Primary outcome measures were the proportion of participants who were reviewed within three months of randomisation and disease specific quality of life, as measured by the Juniper mini asthma quality of life questionnaire. Secondary outcome measures included the validated "short Q" asthma morbidity score, nursing care satisfaction questionnaire score, and length of consultation.
Of 137 people randomised to telephone consultation, 101 (74%) were reviewed, compared with 68 reviewed (48%) of the 141 people in the surgery group, a difference of 26% (95% confidence interval 14% to 37%; P<0.001; number needed to treat 3.8). Three months after randomisation the two groups did not differ in the Juniper score (risk difference -0.07 (95% confidence interval -0.40 to 0.27) or in satisfaction with the consultation (risk difference -0.07 (-0.27 to 0.13)). Telephone consultations were on average 10 minutes shorter than reviews held in the surgery (mean difference 10.7 minutes (12.6 to 8.8; P<0.001)).
Compared with face to face consultations in the surgery, telephone consultations enable more people with asthma to be reviewed, without clinical disadvantage or loss of satisfaction. A shorter duration means that telephone consultations are likely to be an efficient option in primary care for routine review of asthma.
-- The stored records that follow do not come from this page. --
## Reaction sequence 8
(1) Ammonia <=> L-Glutamine. ATP + L-Glutamate + Ammonia <=> ADP + Orthophosphate + L-Glutamine (R00253, EC 6.3.1.2). Catalysed by glutamine synthetase: WSI_00250, WSI_03440.
(2) L-Glutamine <=> Carbamoyl phosphate. 2 ATP + L-Glutamine + HCO3- + H2O <=> 2 ADP + Orthophosphate + L-Glutamate + Carbamoyl phosphate (R00575, EC 6.3.5.5). Catalysed by carbamoyl-phosphate synthase large subunit: WSI_01530; carbamoyl-phosphate synthase small subunit: WSI_01435.
(3) Carbamoyl phosphate <=> L-Citrulline. Carbamoyl phosphate + L-Ornithine <=> Orthophosphate + L-Citrulline (R01398, EC 2.1.3.3). Catalysed by ornithine carbamoyltransferase: WSI_01500.
(4) L-Citrulline <=> N-(L-Arginino)succinate. ATP + L-Citrulline + L-Aspartate <=> AMP + Diphosphate + N-(L-Arginino)succinate (R01954, EC 6.3.4.5). Catalysed by argininosuccinate synthase: WSI_00510.
(5) N-(L-Arginino)succinate <=> L-Arginine. N-(L-Arginino)succinate <=> Fumarate + L-Arginine (R01086, EC 4.3.2.1). Catalysed by argininosuccinate lyase: WSI_01185.
(6) L-Arginine <=> CO2 + Ammonia. Reaction R13308. No gene of this genome is placed on this step.

## Reaction sequence 9
(1) Acetyl-CoA + Oxaloacetate <=> Citrate. Citrate + CoA <=> Acetyl-CoA + H2O + Oxaloacetate (R00351, EC 2.3.3.1). Catalysed by citrate synthase: WSI_01110.
(2) Citrate <=> cis-Aconitate. Citrate <=> cis-Aconitate + H2O (R01325, EC 4.2.1.3). Catalysed by aconitate hydratase A / 2-methylisocitrate dehydratase: WSI_01590.
(3) cis-Aconitate <=> Isocitrate. Isocitrate <=> cis-Aconitate + H2O (R01900, EC 4.2.1.3). Catalysed by aconitate hydratase A / 2-methylisocitrate dehydratase: WSI_01590.
(4) Isocitrate <=> Glyoxylate. Reaction R00479. No gene of this genome is placed on this step.
(5) Acetyl-CoA + Glyoxylate => (S)-Malate. Reaction R00472 or R00473 then R10612. No gene of this genome is placed on this step.
(6) (S)-Malate <=> Oxaloacetate. (S)-Malate + NAD+ <=> Oxaloacetate + NADH + H+ (R00342, EC 1.1.1.37). Catalysed by malate dehydrogenase: WSI_04580.

## Further reactions
* Geranylgeranyl diphosphate <=> Prephytoene diphosphate. 2 Geranylgeranyl diphosphate <=> Diphosphate + Prephytoene diphosphate (R02065, EC 2.5.1.32). Catalysed by 15-cis-phytoene synthase: WSI_00135.
* Prephytoene diphosphate <=> 15-cis-Phytoene. Prephytoene diphosphate <=> Diphosphate + 15-cis-Phytoene (R04218, EC 2.5.1.32). Catalysed by 15-cis-phytoene synthase: WSI_00135.
* Glycine <=> L-Serine. 5,10-Methylenetetrahydrofolate + Glycine + H2O <=> Tetrahydrofolate + L-Serine (R00945, EC 2.1.2.1). Catalysed by glycine hydroxymethyltransferase: WSI_01085.
* Glycine <=> Ammonia. Glycine + Tetrahydrofolate + NAD+ <=> 5,10-Methylenetetrahydrofolate + Ammonia + CO2 + NADH + H+ (R01221, EC 1.4.1.27). Catalysed by dihydrolipoyl dehydrogenase: WSI_02590, WSI_04605.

确定对哮喘患者进行电话定期复诊是否能改善就医机会,以及在全科医疗中是否是面对面复诊的良好替代方式。
实用随机对照试验。
英国的四家全科诊所。
278名在过去11个月内未接受复诊的成年人。
参与者被随机分为接受电话复诊或与哮喘护士进行面对面咨询。
主要观察指标是随机分组后三个月内接受复诊的参与者比例以及通过朱尼珀小型哮喘生活质量问卷测量的疾病特异性生活质量。次要观察指标包括经过验证的“简短Q”哮喘发病率评分、护理满意度调查问卷评分以及咨询时长。
随机分组接受电话咨询的137人中,101人(74%)接受了复诊,而手术组141人中68人(48%)接受了复诊,差异为26%(95%置信区间14%至37%;P<0.001;需治疗人数为3.8)。随机分组三个月后,两组在朱尼珀评分(风险差异-0.07(95%置信区间-0.40至0.27))或咨询满意度(风险差异-0.07(-0.27至0.13))方面无差异。电话咨询平均比在诊所进行的复诊短10分钟(平均差异10.7分钟(12.6至8.8;P<0.001))。
与在诊所进行的面对面咨询相比,电话咨询能让更多哮喘患者接受复诊,且无临床劣势或满意度降低。较短的时长意味着电话咨询可能是基层医疗中哮喘常规复诊的一种有效选择。